"El cirujano" de Jan Van Hemessen en el Museo del Prado (Copyright © Directmedia Publishing GmbH, Wikimedia Commons) |
Éste es un testimonio de la preocupación que el ser humano ha dedicado a la pérdida de la razón, la locura, según haya sido definida en distintos momentos y lugares para diferenciarla de la simple extravagancia, la excentricidad o la rebeldía ante el convencionalismo.
En el principio de la historia humana, y durante varios miles de años, toda enfermedad, y las del comportamiento no eran la excepción, se consideraron producto de la acción de espíritus maléficos o demonios, o un castigo divino como lo señala repetidamente la Biblia. En la Grecia clásica, Aristóteles o Plinio el Viejo afirmaron que la locura era inducida por la luna llena, creencia que en cierta forma persiste en la actualidad en forma de leyenda urbana pese a que la han contradicho diversos estudios.
No eran mejores las interpretaciones que atribuían la locura a una falla moral del propio paciente, visión probablemente reforzada por los efectos de la sífilis, que en su etapa terciaria puede provocar demencia (pérdida de memoria), violentos cambios de personalidad y otros problemas que se atribuían a la disipación sexual de la víctima.
El estudio científico de las alteraciones graves de la conducta y la percepción no se inició sino hasta la aparicion del pensamiento ilustrado, a fines del siglo XVIII, que empezó a considerar estas alteraciones como problemas orgánicos y no espirituales, abriendo el camino a su estudio médico y psicológico.
Tratamientos delirantes y definiciones cambiantes
Los criterios para considerar una conducta como patológica son en extremo variables según el momento, la cultura y las normas sociales, sin considerar casos extremos (la Unión Soviética fue ejemplo claro) donde se declaraba loco a quien no aceptara las ideas del poder político, actitud que, además, no ha sido privativa de las dictaduras.

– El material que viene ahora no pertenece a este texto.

Transcription factor: ZBTB7B (zinc finger and BTB domain containing 7B)
Species: Homo sapiens
Database: ChEA3, Enrichr query co-occurrence library
Content: the 300 genes that most often appear with the factor in gene lists submitted for enrichment analysis

Co-occurring genes (299):
BHLHE40, HOOK2, JUNB, NCOA3, CDKN1A, PXDN, AHNAK, HHAT, DDIT4, EGR1, JUN, LMNA, FOS, FOSL2, DDR2, ZBTB7A, RARA, BCL6, MEF2D, ZFP36L1, MYC, GADD45B, KLF6, BCL3, CEBPB,
RXRA, PLEC, GATD3, ZFP36, CTDSP2, PRKCSH, ITM2C, BTG2, KLF4, DUSP12, TXNIP, MKNK2, S100A6, HOOK1, ID3, SREBF1, TRAF3, IRF2BP2, JUND, ATF3, MIDN, GDF15, LRIG1, AURKB, CCND1,
PTP4A3, PKN1, GSN, KDM6B, ZFP36L2, SMAD7, IRF1, FURIN, NCOR2, NOTCH1, PGAP3, JUP, MELTF, FOXO3, NDRG1, MXI1, KLF13, ID2, FASN, RARG, KLF9, TINAGL1, DNPEP, NR4A1, PDPK1,
IER2, BCL9L, FANCA, NFIC, CD44, CD9, HSPB1, MYH9, PRNP, NEAT1, VEGFA, NIBAN2, RUNX1, LONP1, DHRS3, SLC2A1, CELSR1, SMAD3, NAB2, MRTFA, EPHA2, SOCS3, TNFRSF1A, LGALS3, CITED2,
RHOB, SGK1, TCF7L1, LGALS1, BCL2L1, ANXA2, SDC4, C1D, DUSP6, ID1, EHD1, S100A10, POLR1G, SMIM29, NFKB2, TLE3, PLPPR3, LDLR, PKM, STAT6, SLC16A3, ARID5B, ZMIZ1, CEBPA, RALGDS,
NFKBIA, PRKCD, EFNA1, VIM, TRIM8, CD82, MCL1, TNRC18, TMBIM1, ZMYND8, CTDSP1, NR1D1, ADAM15, SLC7A5, IRS2, CXXC5, ARHGEF2, TRIB1, HMOX1, GLUL, LASP1, TFEB, DUSP5, ACTB, TAGLN2,
REXO2, LFNG, TGFB1, S100A11, MAFK, TSC22D3, EPAS1, STAT1, PFKFB3, GSE1, SBNO2, CIC, IER3, TGIF1, SLC38A2, SLC1A5, PBXIP1, RREB1, SEMA4B, PLXNB2, PIEZO1, ZC3H12A, HIVEP2, ETF1, CSTB,
EFNA2, SGK3, BBC3, PIM3, STAT3, CHEK2, CSRP1, LITAF, CBX4, SERPINB8, ATP2B4, DDR1, ST3GAL1, FKBP5, ANK1, PRDM1, PHLDA1, ARID3A, ARHGAP27, BCL2L11, DDOST, ARAP1, B4GALT1, CSRNP1, JADE2,
GADD45G, PCDH1, IRF2BPL, E2F2, PLEKHG3, MTCH1, THBS1, ELF3, RHOC, NAPSA, TNK2, TGM2, TOB1, KLF10, PTPRF, NFIA, ERRFI1, ETS2, HMGA1, ECE1, CAPN2, NPPC, SDC1, ARPC1B, GADD45A,
IRF7, EEIG1, HSPG2, MT2A, TUBA4A, IER5, SH3BP2, CKB, CEBPD, CCND3, PIK3R1, MVP, SHC1, DLEC1, LGALS3BP, RHBDF2, GRN, FADS1, ACTN1, EPHX1, EFHD2, TNFAIP2, LAMA5, EMP3, SQSTM1,
CPT1A, VASP, CFLAR, CCND2, MYO1E, CDC42EP4, TOB2, PPARD, NR4A2, AGRN, GNAI2, ZFHX3, ICAM1, HYAL1, MAFB, UBC, CAPG, TCIRG1, EPS8L2, MYOF, FTH1, TNS1, FLNB, FOSB, NFE2L2,
GNPDA1, RPS6KA1, RGS2, GC, LZTS2, PPP1R15A, PHLDA3, ALDOA, ZEB2, TNFAIP3, XBP1P1, BAIAP2, NACC2, TNS3, VDR, SESN2, ADM, HDAC7, UNC93B1, ATP1B1, CSF1, ARRDC3, INF2, NFIL3
GO term: skin epidermis development
Species: Caenorhabditis elegans
Database: Gene Ontology annotations
Description: The process whose specific outcome is the progression of the skin epidermis over time, from its formation to the mature structure.
Identifier: GO:0098773
Parent terms: is a epidermis development; is a epithelium development; part of skin development
Aspect: biological process
Evidence codes: IMP mutant phenotype

Genes annotated directly (1):
- tsp-15 (Tetraspanin-15): involved in, IMP PMID:15454573
haptoglobin-hemoglobin complex
Homo sapiens, Harmonizome dataset COMPARTMENTS Text-mining Protein Localization Evidence Scores

A protein complex formed by the stable binding of a haptoglobin to hemoglobin. (Gene Ontology, GO_0031838)

Set type: cellular component
Association: protein-cellular component associations from automated text-mining of biomedical literature
Measurement: association by text-mining

Genes (22):
HPR, HP, CD163, TBPL1, APOL1, ARL6IP5, HPX, CD163L1, OR10A4, LMLN, ARHGAP17, ADAM17, MRS2, TNFRSF12A, HMOX1, POLL, CFB, CCL20, ALB, TF, TLR5, TRPC3
GO term: cellular response to cation stress
Species: Candida albicans SC5314
Database: Gene Ontology annotations
Description: Any process that results in a change in state or activity of a cell (in terms of movement, secretion, enzyme production, gene expression, etc.) as a result of cation stress, an increase or decrease in the concentration of positively charged ions in the environment.
Identifier: GO:0071473
Parent terms: is a response to cation stress; is a cellular response to salt stress
Aspect: biological process
Evidence codes: IMP mutant phenotype

Genes annotated directly (1):
- CMP1 (calcineurin catalytic subunit A): acts upstream of or within, IMP PMID:12753189; IMP PMID:12933882; IMP PMID:16790813
# GTP cyclohydrolase I regulator activity

Organism: Rattus norvegicus
Source: Gene Ontology annotations
Aspect: molecular function
Evidence codes: IBA biological aspect of ancestor; IDA direct assay

Binds to and modulates the activity of GTP cyclohydrolase I. GTP cyclohydrolase I activity catalyzes the reaction: GTP + 2 H2O = formate + 2-amino-4-hydroxy-6-(erythro-1,2,3-trihydroxypropyl)-dihydropteridine triphosphate.

Genes annotated directly (1):
- Gchfr (GTP cyclohydrolase I feedback regulator): enables, IDA PMID:8702680; IBA

Identifier: GO:0060308
Parent terms: is a enzyme regulator activity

Pero argumentar que algunos comportamientos pueden ser simples desviaciones de la media, incluso un derecho a disentir por parte del afectado, como plantean algunos críticos, queda el problema de ciertos estados que provocan un sufrimiento claro para quienes los padecen y una disminución de su capacidad de funcionar, como las alucinaciones, los delirios y los problemas de comportamiento y percepción propios de afecciones como la esquizofrenia.
Hasta el siglo XIX no había siquiera un intento de caracterización de los trastornos psicológicos, y sin embargo hubo numerosos intentos de tratamiento poco efectivos y sin bases científicas, desde el psicoanálisis hasta intervenciones directas, químicas o quirúrgicas, que parecen haber surgido como producto tanto de la impotencia ante las alteraciones observadas como de cierto oportunismo producto de la indefensión de los pacientes.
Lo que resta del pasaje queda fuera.